Glyoxylate and dicarboxylate metabolism in Celeribacter halophilus CGMCC 1 8891
Subsystem of EMBL GEMs Celeribacter halophilus CGMCC 1 8891, a genome-scale metabolic model of Celeribacter halophilus CGMCC 1 8891. It holds 3 reactions and 6 genes.
The model file names no subsystems; reactions are grouped by the subsystem or pathway that their identifiers have in BiGG, VMH, KEGG or MetaCyc.

reaction | equation | compartment | EC | gene rule | PMID
Glycolate oxidase | Glycolate + O2 -> Glyoxylate + Hydrogen peroxide | cytosol | 1.1.3.15 | LX82_RS13785 and LX82_RS13790 and glcF | -
Glyoxylate oxidase | Glyoxylate + H2O + Nicotinamide adenine dinucleotide -> 2 H+ + Nicotinamide adenine dinucleotide - reduced + Oxalate | cytosol | - | adh or LX82_RS13835 | -
Glycine oxidase | Glycine + H2O + O2 -> Glyoxylate + Hydrogen peroxide + Ammonium | cytosol | 1.4.3.19, 1.4.3.3 | LX82_RS08045 | -

Genes: adh, LX82_RS13835, LX82_RS13785, LX82_RS13790, glcF, LX82_RS08045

Exercise directions: Starting with the first line of the data above, copy each line exactly until you reach the line with "reaction | equation"; include that line as well.

Solution for this problem:
Glyoxylate and dicarboxylate metabolism in Celeribacter halophilus CGMCC 1 8891
Subsystem of EMBL GEMs Celeribacter halophilus CGMCC 1 8891, a genome-scale metabolic model of Celeribacter halophilus CGMCC 1 8891. It holds 3 reactions and 6 genes.
The model file names no subsystems; reactions are grouped by the subsystem or pathway that their identifiers have in BiGG, VMH, KEGG or MetaCyc.

reaction | equation | compartment | EC | gene rule | PMID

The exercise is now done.